To meet the demands of development teams, and follow good DevOps practices, you also need to be able to provide dev and test data environments with data that closely matches production without compromising security or confidentiality.
2. Server estates are becoming more diverse
While Redgate’s monitoring survey showed that SQL Server is still the most used database management system, the diversity of server estates is increasing. The survey revealed that Oracle usage has gone up by around 20% in the past year, and occasional usage of platforms like PostgreSQL and MongoDB has also risen.
One reason could be that many organizations are now using different platforms for different needs. For example, Facebook uses MySQL as its main data storage system to handle information such as user details and posts, but uses Haystack for photo storage due to the rapid expansion capabilities needed for the millions of new photos users upload each week. For its search functionality, it then turns to Apache Cassandra because of the high availability and superior performance required.
As performance optimization is pushed from an ever more demanding user base, the need to use the right platform for the right jobs is becoming key.
With the demand for more servers on more platforms increasing, the ability to spin these up (and down) in the cloud becomes an easier route than on-premises hosting. In fact, there has been a 15% increase in people using SQL Server in the cloud for at least part of their estate in the last year, with the use of hybrid estates becoming ever more common. For example, it may be that organizations chooses to retain sensitive data on on-premises servers, while data that is not classed as personally identifiable information (PII) is located in the cloud.
With your data spread across different server platforms in different locations in such a way, maintaining an overview of estate health becomes a lot more difficult.
As a result of all these changes, migrations are also becoming a headache. From ensuring servers are on the latest version, to transferring data to cloud platforms, respondents to the survey revealed that migrating servers will be their biggest challenge this year.
3. Speed of delivery is the cornerstone of operations
With a growing, successful business, software delivery is at the heart of your ability to respond to customer needs and move ahead of the competition. You can’t afford to let the database get in the way when research from companies like Salesforce shows that 63% of customers now expect companies to provide new products or services more frequently than ever before.
According to Redgate’s 2019 State of Database DevOps survey, however, a wide range of stakeholders are involved in implementing a DevOps initiative, from IT Directors or Managers to Developers and the C-level, all of whom need to understand the benefits to be gained. They also need to understand that, without the right processes or tooling in place, database change management slows things down, adding risk, uncertainty, and blocking development and operations from working together to deliver value.
But while speed is important, it doesn’t come without risks.
4. Remaining compliant keeps you up at night
‘Human error’ was reported as the number one cause of database issues in 2019, and this can bring about a myriad of problems that range from poor performance through to compliance breaches.
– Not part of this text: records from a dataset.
One subsystem of GCA_000020225.1 (dienerlab/2026_strain_course), a genome-scale metabolic model of an organism or community that the file does not name: 4 reactions and 1 gene.

1. myristate-[acyl-carrier-protein] ligase, EC 6.2.1.20
   ATP + ACP + Myristic acid => PPi + H+ + AMP + Myristoyl-ACP  (cytosol)
   Genes: CP001071_1_1729

2. laurate-[acyl-carrier-protein] ligase, EC 6.2.1.20
   ATP + ACP + ddca => PPi + H+ + AMP + Dodecanoyl-ACP  (cytosol)
   Genes: CP001071_1_1729

3. acyl-[acyl-carrier-protein] synthetase  (n-C10:0), EC 6.2.1.20
   ATP + ACP + Decanoate => PPi + H+ + AMP + Decanoyl-ACP  (cytosol)
   Genes: CP001071_1_1729

4. acyl-[acyl-carrier-protein] synthetase  (n-C8:0), EC 6.2.1.20
   ATP + ACP + octanoate => PPi + H+ + AMP + Octanoyl-ACP  (cytosol)
   Genes: CP001071_1_1729

Subsystem: heptadecane biosynthesis
Lactobacillus reuteri strain 105w (Tjmoutinho/Lactobacillus): Exchange and demand reactions
Organism: Limosilactobacillus reuteri
82 reactions.

Boundary reactions, extracellular, both ways: Urea; H+; L-methionine R-oxide; Pb; Glycine; Salicin; Cd2+; GLUM; D-Fructose; H2O; L-Glutamate; Na+; Cu2+; Glycerol-3-phosphate; L-Arabinose; D-Mannitol; GLCN; NH3; L-Arginine; Ornithine; Fe2+; Maltose; Glycerol; Phosphate; L-Methionine; Zn2+; D-Glucose; Sucrose; Dulcose; D-Serine; GABA; L-Serine; Xylose; D-Methionine; N-Acetyl-D-glucosamine; Ursin; XAN; Riboflavin; Sorbitol; D-Alanine; Galactose; Mg; L-Malate; D-Mannose; L-Lysine; fe3; Mn2+; Co2+; L-Methionine S-oxide; Cl-; 2-Oxoglutarate; Hg2+; TRHL; HYXN; BIOT; O2; Uracil; L-Glutamine; K+; Thiamin; CELB; CO2; L-Leucine; 4-Hydroxybenzoate; Folate; Chorismate; L-Histidine; Spermidine; L-Isoleucine; L-Tryptophan; NADP; L-Valine; S-Ribosylhomocysteine; ocdca; L-Tyrosine; Heme; Ca2+; L-Phenylalanine; Sulfate; CoA; Guanosine.

Boundary reactions, cytosol, both ways: Biomass.
58. MAR07458, EC 3.1.6.14
   H2O + keratan sulfate II (core 2-linked), degradation product 3 => H+ + keratan sulfate II (core 2-linked), degradation product 4 + sulfate  (lysosome)
   Genes: GNS

59. MAR07460, EC 3.2.1.52
   H2O + keratan sulfate II (core 2-linked), degradation product 4 => keratan sulfate II (core 2-linked), degradation product 5 + N-acetylglucosamine  (lysosome)
   Genes: HEXB or HEXD or HEXA

60. MAR07461, EC 3.1.6.4, 3.2.1.18, 3.2.1.23, 3.4.16.5
   H2O + keratan sulfate II (core 2-linked), degradation product 5 => galactose + keratan sulfate II (core 2-linked), degradation product 6  (lysosome)
   Genes: CTSA and GALNS and GLB1 and NEU1

61. MAR07462, EC 3.2.1.52
   2 H2O + keratan sulfate II (core 2-linked), degradation product 6 => H+ + keratan sulfate II (core 2-linked), degradation product 8 + N-acetylglucosamine + sulfate  (lysosome)
   Genes: HEXB or HEXD or HEXA

62. MAR07465, EC 3.1.6.4, 3.2.1.18, 3.2.1.23, 3.4.16.5
   H2O + keratan sulfate II (core 2-linked), degradation product 8 => galactose + keratan sulfate II (core 2-linked), degradation product 9  (lysosome)
   Genes: CTSA and GALNS and GLB1 and NEU1

63. MAR07466, EC 3.2.1.52
   H2O + keratan sulfate II (core 2-linked), degradation product 9 => F1alpha + N-acetylglucosamine  (lysosome)
   Genes: HEXB or HEXD or HEXA

64. MAR07467, EC 3.1.6.4, 3.2.1.18, 3.2.1.23, 3.4.16.5
   F1alpha + H2O => core 6 + galactose  (lysosome)
   Genes: CTSA and GALNS and GLB1 and NEU1

65. MAR07468
   core 6 + H2O => N-acetylglucosamine + Tn-antigen  (lysosome)

66. MAR07469, EC 3.2.1.49
   H+ + Tn-antigen + UDP => [protein]-L-serine + UDP-N-acetyl-D-galactosamine  (lysosome)
   Genes: NAGA

67. N-Acetylgalactosaminidase, Alpha-, EC 3.2.1.49
   H+ + Tn-antigen + UDP => UDP-N-acetyl-D-galactosamine + Protein-Linked Serine Or Threonine Residue (O-Glycosylation Site)  (lysosome)
   Genes: NAGA
   Evidence: PMID 2174888, 2551294

68. MAR07463, EC 3.1.6.14
   H2O + keratan sulfate II (core 2-linked), degradation product 6 => H+ + keratan sulfate II (core 2-linked), degradation product 7 + sulfate  (lysosome)
   Genes: GNS

69. MAR07464, EC 3.2.1.52
   H2O + keratan sulfate II (core 2-linked), degradation product 7 => keratan sulfate II (core 2-linked), degradation product 8 + N-acetylglucosamine  (lysosome)
   Genes: HEXB or HEXD or HEXA

70. MAR07459, EC 3.2.1.52
   2 H2O + keratan sulfate II (core 2-linked), degradation product 3 => H+ + keratan sulfate II (core 2-linked), degradation product 5 + N-acetylglucosamine + sulfate  (lysosome)
   Genes: HEXB or HEXD or HEXA

71. MAR07484, EC 3.1.6.4, 3.2.1.18, 3.2.1.23, 3.4.16.5
   H2O + keratan sulfate II (core 4-linked) => keratan sulfate II (core 4-linked), degradation product 1 + N-acetylneuraminate  (lysosome)
   Genes: CTSA and GALNS and GLB1 and NEU1

72. MAR07485, EC 3.1.6.4, 3.2.1.18, 3.2.1.23, 3.4.16.5
   H2O + keratan sulfate II (core 4-linked), degradation product 1 => H+ + keratan sulfate II (core 4-linked), degradation product 2 + sulfate  (lysosome)
   Genes: CTSA and GALNS and GLB1 and NEU1

73. MAR07486, EC 3.1.6.4, 3.2.1.18, 3.2.1.23, 3.4.16.5
   2 H2O + keratan sulfate II (core 4-linked), degradation product 2 => 2 galactose + keratan sulfate II (core 4-linked), degradation product 3  (lysosome)
   Genes: CTSA and GALNS and GLB1 and NEU1

74. MAR07487, EC 3.1.6.14
   H2O + keratan sulfate II (core 4-linked), degradation product 3 => H+ + keratan sulfate II (core 4-linked), degradation product 4 + sulfate  (lysosome)
   Genes: GNS

75. MAR07489, EC 3.2.1.52
   2 H2O + keratan sulfate II (core 4-linked), degradation product 4 => keratan sulfate II (core 2-linked), degradation product 5 + 2 N-acetylglucosamine  (lysosome)
   Genes: HEXB or HEXD or HEXA

76. MAR07488, EC 3.2.1.52
   3 H2O + keratan sulfate II (core 4-linked), degradation product 3 => H+ + keratan sulfate II (core 2-linked), degradation product 5 + 2 N-acetylglucosamine + sulfate  (lysosome)
   Genes: HEXB or HEXD or HEXA

Genes: FUCA2, FUCA1, AGA, ENGASE, CTSA, GALNS, GLB1, NEU1, GNS, HEXB, HEXD, HEXA, NAGA

Subsystem: Keratan sulfate degradation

The risk of a compliance breach brings about the danger of reputational damage alongside any fines that may come from regulators, which can be hefty. And breaches don’t just happen on production environments. Your dev and test servers can be just as vulnerable, and can often be a secondary thought when thinking about security practices.
So joined up development and operations that keep servers secure, reduce the risk of data breaches but enable Agile development processes is key. In fact our State of Database DevOps survey found that 61% of organizations think Database DevOps has a positive impact on meeting regulatory and compliance requirements
Keeping on top of this can be hard
So you’ve got a growing, diverse server estate that needs to enable fast service delivery while remaining compliant.
You need to know where your customer data lives and who has access to it for compliance reasons. At the same time, you need to speed up the development process with quick access to production-like data sets that don’t expose customer data.
It’s important your team know about, and can resolve, performance issues before they impact on your customer’s experience. You also need to ensure continued availability of services and access to data to meet compliance and regulatory needs.
The traditional approach is to use scripts to manually monitor your server status. Sure, you could hire an army of DBAs to do this, if only you could spin up database experts as quickly as you can spin up cloud servers.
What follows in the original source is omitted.